Posted: Friday, November 21, 2003
Word Count: 3747
Summary: An attempt at a commercial, first person narrative novel. Chapter one, I'm not sure if this is a good idea or a load of old cobblers.




Please Welcome

Chapter One

How the hell did I get here? Me, Tina Morrison, nee Robinson; how did I come to be standing here about to go on stage in a nightclub in Croydon and sing The Greatest Love of All in front of hundreds of strangers?
"You're up next Tina alright?"

"Yeah," I say. Well I try to speak but I'm too nervous, so I just nod and make a funny noise, oh my God, what am I thinking of? How did I end up as a finalist in the annual South East Regional Karaoke Competition? Crikey, I feel like I'm on Pop Idol - I keep having to pinch myself to see if I'm dreaming.


It all started last November, nearly a year ago. Bonfire night it was - that was the night that everything changed forever , the night that life kicked me in the gut and winded my soul. We'd gone up the park to watch an organised fireworks display, me and the kids that is, my two big girls Sammy and Laura and the baby Joe.

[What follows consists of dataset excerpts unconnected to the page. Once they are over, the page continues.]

RHEA:74535: tetraether lipid synthase

Enzyme classification: EC 1.21.98.5, tetraether lipid synthase
Equation: 2 archaetidylglycerol + 2 AH2 + 4 S-adenosyl-L-methionine = glycerol dibiphytanyl glycerol tetraether glycerophospholipid + 4 5'-deoxyadenosine + 4 L-methionine + 2 A + 4 H(+)
Left side:
- 2 x archaetidylglycerol [2,3-di-O-phytanyl-sn-glycero-1-phospho-3'-sn-glycerol(1−)]: CHEBI:193565; formula C46H94O8P, charge -1; SMILES CC(C)CCC[C@@H](C)CCC[C@@H](C)CCC[C@@H](C)CCOC[C@@H](COP(=O)([O-])OC[C@H](O)CO)OCC[C@H](C)CCC[C@H](C)CCC[C@H](C)CCCC(C)C
- 2 x AH2 [hydrogen donor]: CHEBI:17499; formula H2R, charge 0; SMILES [H]*[H]
- 4 x S-adenosyl-L-methionine [S-adenosyl-L-methionine zwitterion]: CHEBI:59789; formula C15H23N6O5S, charge 1; SMILES C[S+](CC[C@H]([NH3+])C(=O)[O-])C[C@H]1O[C@@H](n2cnc3c(N)ncnc32)[C@H](O)[C@@H]1O
Right side:
- glycerol dibiphytanyl glycerol tetraether glycerophospholipid [glycerol dibiphytanyl glycerol tetraether glycerophospholipid(2−)]: CHEBI:193567; formula C92H184O16P2, charge -2; SMILES CC1CCC[C@@H](C)CCC[C@@H](C)CCC[C@@H](C)CCOC[C@@H](COP(=O)([O-])OC[C@H](O)CO)OCC[C@H](C)CCC[C@H](C)CCC[C@H](C)CCCC(C)CCC(C)CCC[C@@H](C)CCC[C@@H](C)CCC[C@@H](C)CCOC[C@@H](COP(=O)([O-])OC[C@H](O)CO)OCC[C@H](C)CCC[C@H](C)CCC[C@H](C)CCCC(C)CC1
- 4 x 5'-deoxyadenosine: CHEBI:17319; formula C10H13N5O3, charge 0; SMILES C[C@H]1O[C@@H](n2cnc3c(N)ncnc32)[C@H](O)[C@@H]1O
- 4 x L-methionine [L-methionine zwitterion]: CHEBI:57844; formula C5H11NO2S, charge 0; SMILES CSCC[C@H]([NH3+])C(=O)[O-]
- 4 x H(+) [hydron]: CHEBI:15378; formula H, charge 1; SMILES [H+]
- 2 x A [hydrogen acceptor]: CHEBI:13193; formula R, charge 0; SMILES *
Reaction SMILES (left to right): CC(C)CCC[C@@H](C)CCC[C@@H](C)CCC[C@@H](C)CCOC[C@@H](COP(=O)([O-])OC[C@H](O)CO)OCC[C@H](C)CCC[C@H](C)CCC[C@H](C)CCCC(C)C.CC(C)CCC[C@@H](C)CCC[C@@H](C)CCC[C@@H](C)CCOC[C@@H](COP(=O)([O-])OC[C@H](O)CO)OCC[C@H](C)CCC[C@H](C)CCC[C@H](C)CCCC(C)C.[H]*[H].[H]*[H].C[S+](CC[C@H]([NH3+])C(=O)[O-])C[C@H]1O[C@@H](N2C=NC3=C2N=CN=C3N)[C@H](O)[C@@H]1O.C[S+](CC[C@H]([NH3+])C(=O)[O-])C[C@H]1O[C@@H](N2C=NC3=C2N=CN=C3N)[C@H](O)[C@@H]1O.C[S+](CC[C@H]([NH3+])C(=O)[O-])C[C@H]1O[C@@H](N2C=NC3=C2N=CN=C3N)[C@H](O)[C@@H]1O.C[S+](CC[C@H]([NH3+])C(=O)[O-])C[C@H]1O[C@@H](N2C=NC3=C2N=CN=C3N)[C@H](O)[C@@H]1O>>CC1CCC[C@@H](C)CCC[C@@H](C)CCC[C@@H](C)CCOC[C@@H](COP(=O)([O-])OC[C@H](O)CO)OCC[C@H](C)CCC[C@H](C)CCC[C@H](C)CCCC(C)CCC(C)CCC[C@@H](C)CCC[C@@H](C)CCC[C@@H](C)CCOC[C@@H](COP(=O)([O-])OC[C@H](O)CO)OCC[C@H](C)CCC[C@H](C)CCC[C@H](C)CCCC(C)CC1.C[C@H]1O[C@@H](N2C=NC3=C(N)N=CN=C32)[C@H](O)[C@@H]1O.C[C@H]1O[C@@H](N2C=NC3=C(N)N=CN=C32)[C@H](O)[C@@H]1O.C[C@H]1O[C@@H](N2C=NC3=C(N)N=CN=C32)[C@H](O)[C@@H]1O.C[C@H]1O[C@@H](N2C=NC3=C(N)N=CN=C32)[C@H](O)[C@@H]1O.CSCC[C@H]([NH3+])C(=O)[O-].CSCC[C@H]([NH3+])C(=O)[O-].CSCC[C@H]([NH3+])C(=O)[O-].CSCC[C@H]([NH3+])C(=O)[O-].*.*.[H+].[H+].[H+].[H+]
Status: approved, chemically balanced.
Cross-references: MetaCyc RXN-23660; KEGG R13130
Specific form of: 2 a 2,3-di-O-phytanyl-sn-glycerophospholipid + 2 AH2 + 4 S-adenosyl-L-methionine = a glycerol dibiphytanyl glycerol tetraether phospholipid + 4 5'-deoxyadenosine + 4 L-methionine + 2 A + 4 H(+) (RHEA:74691)

Literature: PMID:35882349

We was expecting their dad Pete to put in an appearance but he never showed up. I remember standing there in the freezing cold, pulling my jacket tight around me and hiding under my hood watching all those fantastic explosions of light and colour cascading through the darkness and thinking to myself - Pete would love this, it's right up his street. It weren't like my Pete not to show up, he's a good dad and he loves an occasion- only the Christmas before last he didn't have to be asked twice when they needed a Santa for the school Christmas party - he was in that fat costume and beard before you could say Jingle bells and it didn't half suit him.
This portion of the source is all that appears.